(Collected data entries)
Organism: Homo sapiens
Source: Probes & Drugs

Targets (4):
- FBXO3 (F-box protein 3): biochemical pActivity 4.7
- HTT (huntingtin): biochemical pActivity 4.8
- MAPT (microtubule associated protein tau): biochemical pActivity 4.57
- TGR: biochemical pActivity 5.95

Compound: PD228127
Organism: Mus musculus
Source: Mouse Genome Informatics, Mammalian Phenotype annotations of single-gene genotypes

Genes whose perturbation gives this phenotype (1):
- 4930463O16Rik (RIKEN cDNA 4930463O16 gene): 4930463O16Rik<em1Bmpe>/4930463O16Rik<em1Bmpe> PMID:34277642

Phenotype: increased sperm progressive motility
increase in the ability of sperm to move in a more or less straight line
Identifier: MP:0031427
Synonyms: enhanced sperm progressive motility
Parent terms: is a abnormal sperm progressive motility; is a increased sperm motility
# COIL (coilin)

Organism: Homo sapiens
Source: ChIP-Atlas target genes
Method: ChIP-seq peaks within 1 kb of the transcription start site, averaged over public experiments; at most 1,000 genes are listed

Genes ranked by mean peak score (225):
DUX4, MAST2, USP17L17, USP17L18, USP17L11, KMT2A, FANK1, NPY4R, RGPD3, SNX16, KRTAP2-3, PDE4B, KRTAP2-4, KRTAP2-1, SPATC1L, ARHGAP39, CDH6, TM9SF3, KRTAP2-2, IL12RB2, ADSS1, THPO, CHRD, FBXL7, AK5,
USP17L20, TLCD4-RWDD3, TLCD4, MARCHF6, SLC26A5, DNAH14, PRSS23, NCCRP1, BICC1, NADK2, HYAL1, OTULINL, ITGB1, INSR, NFIA, LPCAT1, GPR160, CADM4, ACOT12, SNX31, POTEB, ADAMTS16, POU2F1, ZFX, PTOV1,
PLEKHG4B, NKAIN3, MCU, GIPC2, ANKH, H4C12, PAK1, KANSL1, COPRS, SLC6A17, SLC12A7, USP40, TMEM178B, RICTOR, RGS7, MAPKAPK2, TBXAS1, HIPK2, AHRR, SPRN, ZNF596, PRKACB, WHAMM, DYNLT4, GOLPH3,
SLC6A3, SAP130, PPP1R9A, GDNF, TRIM58, KCNH1, DAP, VSTM2L, TERT, STAT5B, PTX3, PLPPR3, ATXN1, UBE2Q1, RNF187, MARCHF11, ANK2, PIGQ, ARHGAP29, TM6SF1, SCRN1, PKIG, H4C15, H4C14, NKD2,
KCNA3, GRB10, GPRIN2, BAIAP2, RBMXL2, GPR25, GABRB3, FCHO2, GCLM, USP44, MYRIP, TBK1, F8A3, F8A2, F8A1, F8, DEUP1, CFAP90, NFYB, MGAT5B, LGI2, FAM174B, CRPPA, CALHM6, RNF215,
RAB3IP, H4C11, MTMR10, LPAR1, GRINA, ROR1, PTHLH, HTR7, BMAL2, LRRC8D, LITAF, CATSPER2, SLC7A5, TMEM170B, TACSTD2, FAM217A, TEX56P, TBCD, TACC1, RYR2, SHTN1, DMRT2, RNF180, IQSEC3, CNN3,
AKR1E2, PRKCQ, PHLPP1, PAX2, FAM181B, SRSF12, PIP5K1C, DAZAP1, SORT1, METTL24, H3C15, H3C14, ANKS1B, GPR161, DST, CELF2, BEND6, ZDHHC21, RETREG1, ELOVL7, ASAP1, UBE2L6, ID4, TMTC1, SEMA3F,
SLC9A3, MYO5A, NCK2, SLC30A1, FJX1, SYT15, CCDC3, HRK, ATP1B3, PRICKLE1, KIAA1549, CCNI2, C2CD4B, XKR4, URGCP-MRPS24, URGCP, PALS2, RAI14, PARVA, GCNT4, FBXO34, CYP7B1, ALDH1A2, UCHL1, RAB11FIP3,
TOP1MT, FYN, IRX4, SUSD4, PHC2, GGACT, PLAAT1, DTX4, CNR1, AKT3, ADAMTS18, MAP6, LPAR3, TSPAN2, PIEZO1, TSEN54, CASKIN2, BOLA2, SCUBE2, PROKR1, EML1, MYH9, E2F1, SSX2IP, POLI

:: Exercise instructions ::
Set down the preceding data verbatim. Every line belongs in the copy.

:: Response area ::
Organism: Homo sapiens
Source: Probes & Drugs

Targets (4):
- FBXO3 (F-box protein 3): biochemical pActivity 4.7
- HTT (huntingtin): biochemical pActivity 4.8
- MAPT (microtubule associated protein tau): biochemical pActivity 4.57
- TGR: biochemical pActivity 5.95

Compound: PD228127
Organism: Mus musculus
Source: Mouse Genome Informatics, Mammalian Phenotype annotations of single-gene genotypes

Genes whose perturbation gives this phenotype (1):
- 4930463O16Rik (RIKEN cDNA 4930463O16 gene): 4930463O16Rik<em1Bmpe>/4930463O16Rik<em1Bmpe> PMID:34277642

Phenotype: increased sperm progressive motility
increase in the ability of sperm to move in a more or less straight line
Identifier: MP:0031427
Synonyms: enhanced sperm progressive motility
Parent terms: is a abnormal sperm progressive motility; is a increased sperm motility
# COIL (coilin)

Organism: Homo sapiens
Source: ChIP-Atlas target genes
Method: ChIP-seq peaks within 1 kb of the transcription start site, averaged over public experiments; at most 1,000 genes are listed

Genes ranked by mean peak score (225):
DUX4, MAST2, USP17L17, USP17L18, USP17L11, KMT2A, FANK1, NPY4R, RGPD3, SNX16, KRTAP2-3, PDE4B, KRTAP2-4, KRTAP2-1, SPATC1L, ARHGAP39, CDH6, TM9SF3, KRTAP2-2, IL12RB2, ADSS1, THPO, CHRD, FBXL7, AK5,
USP17L20, TLCD4-RWDD3, TLCD4, MARCHF6, SLC26A5, DNAH14, PRSS23, NCCRP1, BICC1, NADK2, HYAL1, OTULINL, ITGB1, INSR, NFIA, LPCAT1, GPR160, CADM4, ACOT12, SNX31, POTEB, ADAMTS16, POU2F1, ZFX, PTOV1,
PLEKHG4B, NKAIN3, MCU, GIPC2, ANKH, H4C12, PAK1, KANSL1, COPRS, SLC6A17, SLC12A7, USP40, TMEM178B, RICTOR, RGS7, MAPKAPK2, TBXAS1, HIPK2, AHRR, SPRN, ZNF596, PRKACB, WHAMM, DYNLT4, GOLPH3,
SLC6A3, SAP130, PPP1R9A, GDNF, TRIM58, KCNH1, DAP, VSTM2L, TERT, STAT5B, PTX3, PLPPR3, ATXN1, UBE2Q1, RNF187, MARCHF11, ANK2, PIGQ, ARHGAP29, TM6SF1, SCRN1, PKIG, H4C15, H4C14, NKD2,
KCNA3, GRB10, GPRIN2, BAIAP2, RBMXL2, GPR25, GABRB3, FCHO2, GCLM, USP44, MYRIP, TBK1, F8A3, F8A2, F8A1, F8, DEUP1, CFAP90, NFYB, MGAT5B, LGI2, FAM174B, CRPPA, CALHM6, RNF215,
RAB3IP, H4C11, MTMR10, LPAR1, GRINA, ROR1, PTHLH, HTR7, BMAL2, LRRC8D, LITAF, CATSPER2, SLC7A5, TMEM170B, TACSTD2, FAM217A, TEX56P, TBCD, TACC1, RYR2, SHTN1, DMRT2, RNF180, IQSEC3, CNN3,
AKR1E2, PRKCQ, PHLPP1, PAX2, FAM181B, SRSF12, PIP5K1C, DAZAP1, SORT1, METTL24, H3C15, H3C14, ANKS1B, GPR161, DST, CELF2, BEND6, ZDHHC21, RETREG1, ELOVL7, ASAP1, UBE2L6, ID4, TMTC1, SEMA3F,
SLC9A3, MYO5A, NCK2, SLC30A1, FJX1, SYT15, CCDC3, HRK, ATP1B3, PRICKLE1, KIAA1549, CCNI2, C2CD4B, XKR4, URGCP-MRPS24, URGCP, PALS2, RAI14, PARVA, GCNT4, FBXO34, CYP7B1, ALDH1A2, UCHL1, RAB11FIP3,
TOP1MT, FYN, IRX4, SUSD4, PHC2, GGACT, PLAAT1, DTX4, CNR1, AKT3, ADAMTS18, MAP6, LPAR3, TSPAN2, PIEZO1, TSEN54, CASKIN2, BOLA2, SCUBE2, PROKR1, EML1, MYH9, E2F1, SSX2IP, POLI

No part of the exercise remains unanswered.